A Lattice Calculation of Thermal Dilepton Rates
F. Karsch, E. Laermann, P. Petreczky, S. Stickan, I. Wetzorke
TL;DR
This study addresses thermal dilepton production in the quark–gluon plasma by computing vector current correlators in quenched QCD using clover-improved Wilson fermions. The authors relate the Euclidean correlator $G_V(\tau, T)$ to the vector spectral function $\sigma_V(\omega, T)$ via $G_V(\tau,\vec p,T)=\int_0^{\infty} d\omega\, \sigma_V(\omega,\vec p,T)\, K(\tau,\omega)$ with the finite-temperature kernel and reconstruct $\sigma_V$ from lattice data using the Maximum Entropy Method with a lattice-aware kernel $K_L(\tau,\omega,N_\tau)$. They find that, at $T=1.5T_c$ and $3T_c$, the vector correlator deviates by less than 15% from the free result and that $\sigma_V$ differs from the free form by at most a factor of two for $\omega/T \gtrsim 4$, while exhibiting a sharp low-energy cutoff around $\omega/T \sim 3$–$5$, corresponding to a thermal mass threshold of roughly $(2-3)T$. These findings imply no infrared divergence in the dilepton rate and predict a suppressed thermal yield at low energies, providing robust lattice constraints on dilepton production models relevant to SPS, RHIC, and LHC heavy-ion collisions.
Abstract
Using clover improved Wilson fermions we calculate thermal vector meson correlation functions above the deconfinement phase transition of quenched QCD. At temperatures 1.5 Tc and 3Tc they are found to differ by less than 15% from that of a freely propagating quark anti-quark pair.

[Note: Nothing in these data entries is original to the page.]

Pathway: Biotin metabolism - Tumebacillus avium
KEGG pathway tum00780
Organism: Tumebacillus avium (Prokaryotes > Bacteria > Bacilli > Tumebacillus)
Class: Metabolism > Metabolism of cofactors and vitamins

Biotin biosynthesis, pimeloyl-ACP/CoA => biotin (module M00123, complete in this genome):
Step 1: Pimeloyl-[acyl-carrier protein] => 8-Amino-7-oxononanoate. Pimeloyl-[acyl-carrier protein] + L-Alanine <=> 8-Amino-7-oxononanoate + Acyl-carrier protein + CO2 (R10124, EC 2.3.1.47). Catalysed by 8-amino-7-oxononanoate synthase: CBW65_01030.
Step 2: New starting compound: Pimeloyl-CoA => 8-Amino-7-oxononanoate. Pimeloyl-CoA + L-Alanine <=> 8-Amino-7-oxononanoate + CoA + CO2 (R03210, EC 2.3.1.47). Catalysed by 8-amino-7-oxononanoate synthase: CBW65_01030.
Step 3: 8-Amino-7-oxononanoate => 7,8-Diaminononanoate. S-Adenosyl-L-methionine + 8-Amino-7-oxononanoate <=> S-Adenosyl-4-methylthio-2-oxobutanoate + 7,8-Diaminononanoate (R03231, EC 2.6.1.62). Catalysed by adenosylmethionine---8-amino-7-oxononanoate aminotransferase: CBW65_01035.
Step 4: 7,8-Diaminononanoate => Dethiobiotin. ATP + 7,8-Diaminononanoate + CO2 <=> ADP + Orthophosphate + Dethiobiotin (R03182, EC 6.3.3.3). Catalysed by dethiobiotin synthetase: CBW65_01025.
Step 5: Dethiobiotin => Biotin. Dethiobiotin + Sulfur donor + 2 S-Adenosyl-L-methionine + 2 e- + 2 H+ <=> Biotin + 2 L-Methionine + 2 5'-Deoxyadenosine (R01078, EC 2.8.1.6). Catalysed by biotin synthase: CBW65_01020.

Pimeloyl-ACP biosynthesis, BioC-BioH pathway, malonyl-ACP => pimeloyl-ACP (module M00572, partly present):
Step 1: Malonyl-[acyl-carrier protein] => Malonyl-[acp] methyl ester. Reaction R09543. No gene of this genome is placed on this step.
Step 2: Malonyl-[acp] methyl ester => 3-Ketoglutaryl-[acp] methyl ester. Malonyl-[acp] methyl ester + Malonyl-[acyl-carrier protein] <=> 3-Ketoglutaryl-[acp] methyl ester + CO2 + Acyl-carrier protein (R10115, EC 2.3.1.179). Catalysed by 3-oxoacyl-[acyl-carrier-protein] synthase II: CBW65_04650.
Step 3: 3-Ketoglutaryl-[acp] methyl ester => 3-Hydroxyglutaryl-[acp] methyl ester. 3-Ketoglutaryl-[acp] methyl ester + NADPH + H+ <=> 3-Hydroxyglutaryl-[acp] methyl ester + NADP+ (R10116, EC 1.1.1.100). Catalysed by 3-oxoacyl-[acyl-carrier protein] reductase: CBW65_19345, CBW65_15575, CBW65_16620, CBW65_06500, CBW65_23915, CBW65_04655, CBW65_09360.
Step 4: 3-Hydroxyglutaryl-[acp] methyl ester => Enoylglutaryl-[acp] methyl ester. 3-Hydroxyglutaryl-[acp] methyl ester <=> Enoylglutaryl-[acp] methyl ester + H2O (R10117, EC 4.2.1.59). Catalysed by 3-hydroxyacyl-[acyl-carrier-protein] dehydratase: CBW65_05030, CBW65_04660.
Step 5: Enoylglutaryl-[acp] methyl ester => Glutaryl-[acp] methyl ester. Enoylglutaryl-[acp] methyl ester + NADPH + H+ <=> Glutaryl-[acp] methyl ester + NADP+ (R10118, EC 1.3.1.10). Catalysed by enoyl-[acyl-carrier protein] reductase I: CBW65_01185.
Step 6: Glutaryl-[acp] methyl ester => 3-Ketopimeloyl-[acp] methyl ester. Glutaryl-[acp] methyl ester + Malonyl-[acyl-carrier protein] <=> 3-Ketopimeloyl-[acp] methyl ester + CO2 + Acyl-carrier protein (R10119, EC 2.3.1.179). Catalysed by 3-oxoacyl-[acyl-carrier-protein] synthase II: CBW65_04650.
Step 7: 3-Ketopimeloyl-[acp] methyl ester => 3-Hydroxypimeloyl-[acp] methyl ester. 3-Ketopimeloyl-[acp] methyl ester + NADPH + H+ <=> 3-Hydroxypimeloyl-[acp] methyl ester + NADP+ (R10120, EC 1.1.1.100). Catalysed by 3-oxoacyl-[acyl-carrier protein] reductase: CBW65_19345, CBW65_15575, CBW65_16620, CBW65_06500, CBW65_23915, CBW65_04655, CBW65_09360.
Step 8: 3-Hydroxypimeloyl-[acp] methyl ester => Enoylpimeloyl-[acp] methyl ester. 3-Hydroxypimeloyl-[acp] methyl ester <=> Enoylpimeloyl-[acp] methyl ester + H2O (R10121, EC 4.2.1.59). Catalysed by 3-hydroxyacyl-[acyl-carrier-protein] dehydratase: CBW65_05030, CBW65_04660.
Step 9: Enoylpimeloyl-[acp] methyl ester => Pimeloyl-[acyl-carrier protein] methyl ester. Enoylpimeloyl-[acp] methyl ester + NADPH + H+ <=> Pimeloyl-[acyl-carrier protein] methyl ester + NADP+ (R10122, EC 1.3.1.10). Catalysed by enoyl-[acyl-carrier protein] reductase I: CBW65_01185.
Step 10: Pimeloyl-[acyl-carrier protein] methyl ester => Pimeloyl-[acyl-carrier protein]. Reaction R09725. No gene of this genome is placed on this step.

Further reactions:
* Pimelate => Pimeloyl-CoA. ATP + Pimelate + CoA <=> AMP + Diphosphate + Pimeloyl-CoA (R03209, EC 6.2.1.14). Catalysed by 6-carboxyhexanoate--CoA ligase: CBW65_01040.
* 8-Amino-7-(carboxyamino)nonanoate => Dethiobiotin. 8-Amino-7-(carboxyamino)nonanoate + ATP <=> Dethiobiotin + ADP + Orthophosphate (R12934, EC 6.3.3.3). Catalysed by dethiobiotin synthetase: CBW65_01025.
* Biotin => Biotinyl-5'-AMP. ATP + Biotin <=> Diphosphate + Biotinyl-5'-AMP (R01074, EC 6.3.4.15). Catalysed by BirA family transcriptional regulator, biotin operon repressor / biotin---[acetyl-CoA-carboxylase] ligase: CBW65_19550.
* Biotinyl-5'-AMP => Holo-[carboxylase]. Biotinyl-5'-AMP + Apo-[carboxylase] <=> AMP + Holo-[carboxylase] (R05145, EC 6.3.4.15). Catalysed by BirA family transcriptional regulator, biotin operon repressor / biotin---[acetyl-CoA-carboxylase] ligase: CBW65_19550.

Modules complete in this genome:
* Biotin biosynthesis, pimeloyl-ACP/CoA => biotin (M00123)
* Biotin biosynthesis, BioW pathway, pimelate => pimeloyl-CoA => biotin (M00577)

This puts severe constraints on the dilepton production rate and in particular rules out a strong divergence of the dilepton rate at low energies. The vector spectral function, which has been reconstructed using the Maximum Entropy Method, yields an enhancement of the dilepton rate over the Born rate of at most a factor two in the energy interval 4 < E/T < 8 and suggests that the spectrum is cut-off at low energies by a thermal mass threshold of about (2-3)T.